Deutschland: Kluntje un Room oder
Tea to go
In Deutschland war Tee schon Anfang
des 18. Jahrhunderts das bevorzugte
Getränk in den Berliner Salons. Im Laufe
der Jahre entstanden die so genannten literarischen Teetische. Auch Johann Wolfgang von Goethe lud regelmäßig zum "großen Tee" ein. Besonders beliebt war das aromatische Getränk im Nordsee-Küstengebiet sowie in Bremen und Hamburg. In Ostfriesland, wo nach wie vor der meiste Tee in Deutschland getrunken wird, hat sich an der traditionellen Zubereitungsart bis heute nichts geändert: Der Tee wird mit frischem, sprudelnd heißem Wasser übergossen und zieht maximal fünf Minuten. In die noch leere Tasse kommt zunächst ein Stück "Kluntje" (Kandis). Anschließend wird die Tasse zu dreiviertel mit Tee gefüllt. Da der klassische Ostfriesen-Tee relativ stark ist, gibt man etwas "Room" (Sahne) dazu. Der Ostfriese lässt dabei den Rahm ringförmig am Tassenrand entlang in den Tee gleiten. Dabei entwickelt sich ein zartes, weißes Wölkchen. Neben dieser traditionellen Art des Tee-Genusses zeichnet sich zunehmend der Trend zum "Tea to go" - heißer Tee-Genuss für unterwegs - ab. So hat in München bereits der erste Tea Shop eröffnet: "The Victorian House" bietet seinen Gästen neben Teegenuss im Restaurant auch "Tea to go" an. Aber auch die berühmte Teatime lebt wieder auf: Renommierte Hotels wie das "Vier Jahreszeiten" in Hamburg oder das "Steigenberger" in Frankfurt zelebrieren die klassische Teatime auf höchstem Niveau.

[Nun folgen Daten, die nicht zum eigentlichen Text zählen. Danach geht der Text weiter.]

Up-regulated or higher (148):
- ABCB6 (ATP binding cassette subfamily B member 6 (LAN blood group))
- ABHD4 (abhydrolase domain containing 4, N-acyl phospholipase B)
- ACTB (actin beta)
- ACTR8 (actin related protein 8)
- ADM (adrenomedullin)
- ALAS1 (5'-aminolevulinate synthase 1)
- AMOTL2 (angiomotin like 2)
- ANKRD18B (ankyrin repeat domain 18B)
- AP1S2 (adaptor related protein complex 1 subunit sigma 2)
- ASB7 (ankyrin repeat and SOCS box containing 7)
- AZGP1 (alpha-2-glycoprotein 1, zinc-binding)
- BAG3 (BAG cochaperone 3)
- BCL9L (BCL9 like)
- BORCS7 (BLOC-1 related complex subunit 7)
- BPGM (bisphosphoglycerate mutase)
- CBR1 (carbonyl reductase 1)
- CBR3 (carbonyl reductase 3)
- CCND3 (cyclin D3)
- CCNDBP1 (cyclin D1 binding protein 1)
- CCNE1 (cyclin E1)
- CCSAP (centriole, cilia and spindle associated protein)
- CDKN1A (cyclin dependent kinase inhibitor 1A)
- CDKN1B (cyclin dependent kinase inhibitor 1B)
- CFAP298 (cilia and flagella associated protein 298)
- CHP1 (calcineurin like EF-hand protein 1)
- CHPF2 (chondroitin polymerizing factor 2)
- CLK1 (CDC like kinase 1)
- CLK4 (CDC like kinase 4)
- CLN8 (CLN8 transmembrane ER and ERGIC protein)
- CLU (clusterin)
- CPEB4 (cytoplasmic polyadenylation element binding protein 4)
- CYP4F11 (cytochrome P450 family 4 subfamily F member 11)
- CYP4F22 (cytochrome P450 family 4 subfamily F member 22)
- DNAJB4 (DnaJ heat shock protein family (Hsp40) member B4)
- DNAJB5 (DnaJ heat shock protein family (Hsp40) member B5)
- DOHH (deoxyhypusine hydroxylase)
- DUS3L (dihydrouridine synthase 3 like)
- ECM1 (extracellular matrix protein 1)
- EIF1AD (eukaryotic translation initiation factor 1A domain containing)
- ENC1 (ectodermal-neural cortex 1)
- ENO1 (enolase 1)
- EPDR1 (ependymin related 1)
- F10 (coagulation factor X)
- F5 (coagulation factor V)
- FAS (Fas cell surface death receptor)
- FOSL2 (FOS like 2, AP-1 transcription factor subunit)
- FTH1 (ferritin heavy chain 1)
- FTL (ferritin light chain)
- FUNDC1 (FUN14 domain containing 1)
- GCC1 (GRIP and coiled-coil domain containing 1)
- GCH1 (GTP cyclohydrolase 1)
- GCLC (glutamate-cysteine ligase catalytic subunit)
- GCLM (glutamate-cysteine ligase modifier subunit)
- GDF15 (growth differentiation factor 15)
- GLA (galactosidase alpha)
- GLRX (glutaredoxin)
- GNL2 (G protein nucleolar 2)
- GON7 (GON7 subunit of KEOPS complex)
- GPAT3 (glycerol-3-phosphate acyltransferase 3)
- GSTA1 (glutathione S-transferase alpha 1)
- HBA1 (hemoglobin subunit alpha 1)
- HGFAC (HGF activator)
- HLA-C (major histocompatibility complex, class I, C)
- HLA-E (major histocompatibility complex, class I, E)
- HMCN1 (hemicentin 1)
- HMOX1 (heme oxygenase 1)
- HSPA1A (heat shock protein family A (Hsp70) member 1A)
- HSPA5 (heat shock protein family A (Hsp70) member 5)
- HYKK (hydroxylysine kinase)
- IFRD1 (interferon related developmental regulator 1)
- IRF7 (interferon regulatory factor 7)
- ISG20 (interferon stimulated exonuclease gene 20)
- ISY1 (ISY1 spliceosome associated protein)
- ITM2B (integral membrane protein 2B)
- ITM2C (integral membrane protein 2C)
- KBTBD8 (kelch repeat and BTB domain containing 8)
- KIAA1217 (KIAA1217)
- LATS2 (large tumor suppressor kinase 2)
- LGALS8 (galectin 8)
- LRRC41 (leucine rich repeat containing 41)
- LRRC58 (leucine rich repeat containing 58)
- MAP2 (microtubule associated protein 2)
- MDM2 (MDM2 proto-oncogene)
- ME1 (malic enzyme 1)
- MGST1 (microsomal glutathione S-transferase 1)
- MYH15 (myosin heavy chain 15)
- NF1 (neurofibromin 1)
- NOP53 (NOP53 ribosome biogenesis factor)
- NOSIP (nitric oxide synthase interacting protein)
- NQO1 (NAD(P)H quinone dehydrogenase 1)
- NUCB2 (nucleobindin 2)
- NUMBL (NUMB like endocytic adaptor protein)
- OTUD5 (OTU deubiquitinase 5)
- PCYT1A (phosphate cytidylyltransferase 1A, choline)
- PDCD2L (programmed cell death 2 like)
- PEX5 (peroxisomal biogenesis factor 5)
- PFDN6 (prefoldin subunit 6)
- PHF1 (PHD finger protein 1)
- PIP (prolactin induced protein)
- PLEKHG1 (pleckstrin homology and RhoGEF domain containing G1)
- PPP4R4 (protein phosphatase 4 regulatory subunit 4)
- PSAP (prosaposin)
- PTEN (phosphatase and tensin homolog)
- PTP4A2 (protein tyrosine phosphatase 4A2)
- PTRHD1 (peptidyl-tRNA hydrolase domain containing 1)
- PWWP2B (PWWP domain containing 2B)
- RBIS (ribosomal biogenesis factor)
- RBMS1 (RNA binding motif single stranded interacting protein 1)
- RGPD8 (RANBP2 like and GRIP domain containing 8)
- RNASEL (ribonuclease L)
- RND3 (Rho family GTPase 3)
- RUFY2 (RUN and FYVE domain containing 2)
- SBSN (suprabasin)
- SEMG2 (semenogelin 2)
- SERPINE1 (serpin family E member 1)
- SESN2 (sestrin 2)
- SLC7A11 (solute carrier family 7 member 11)
- SLC7A6OS (solute carrier family 7 member 6 opposite strand)
- SMAD3 (SMAD family member 3)
- SOD1 (superoxide dismutase 1)
- SPRY4 (sprouty RTK signaling antagonist 4)
- SQSTM1 (sequestosome 1)
- SRXN1 (sulfiredoxin 1)
- STK17A (serine/threonine kinase 17a)
- TDG (thymine DNA glycosylase)
- TESK1 (testis associated actin remodelling kinase 1)
- TET3 (tet methylcytosine dioxygenase 3)
- TGFB1 (transforming growth factor beta 1)
- TP53 (tumor protein p53)
- TPT1 (tumor protein, translationally-controlled 1)
- TRIB1 (tribbles pseudokinase 1)
- TRIML2 (tripartite motif family like 2)
- TSPYL2 (TSPY like 2)
- TTC17 (tetratricopeptide repeat domain 17)
- TXNL1 (thioredoxin like 1)
- TXNRD1 (thioredoxin reductase 1)
- UGDH (UDP-glucose 6-dehydrogenase)
- UPP1 (uridine phosphorylase 1)
- YPEL5 (yippee like 5)
- ZC3HAV1 (zinc finger CCCH-type containing, antiviral 1)
- ZMAT3 (zinc finger matrin-type 3)
- ZNF385B (zinc finger protein 385B)
- ZNF581 (zinc finger protein 581)
- ZNF593 (zinc finger protein 593)
- ZNF616 (zinc finger protein 616)
- ZNF670 (zinc finger protein 670)
- ZNF700 (zinc finger protein 700)
- ZNF780A (zinc finger protein 780A)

Indien: Gesalzener Tee mit Ziegenmilch
Die indische Bevölkerung schwört auf "Masala Chai". Diese traditionelle Zubereitungsart steht für den indischen Way of Life. Immer und überall kommt der Tee zum Einsatz, ob als Durstlöscher oder kleine Zwischenmahlzeit. Bei der klassischen Rezeptur kommen zum schwarzen Tee Gewürze wie Kardamom, Ingwer, Zimt, Nelken, Fenchel und Anis. Ursprünglich stammt das Rezept aus der ayurvedischen Gesundheitslehre, in der diese Gewürze ihren festen Platz haben. Auch in Deutschland ist Chai-Tee inzwischen zum regelrechten Trendgetränk avanciert.
Eine für den europäischen Gaumen eher ungewöhnliche Art, den Tee zu trinken, zelebrieren Bewohner der Himalaya-Region: Hier bekommen Reisende von den Hirten zum Beispiel häufig eine Tasse gesalzenen Tee gereicht, der mit Ziegenmilch angereichert ist.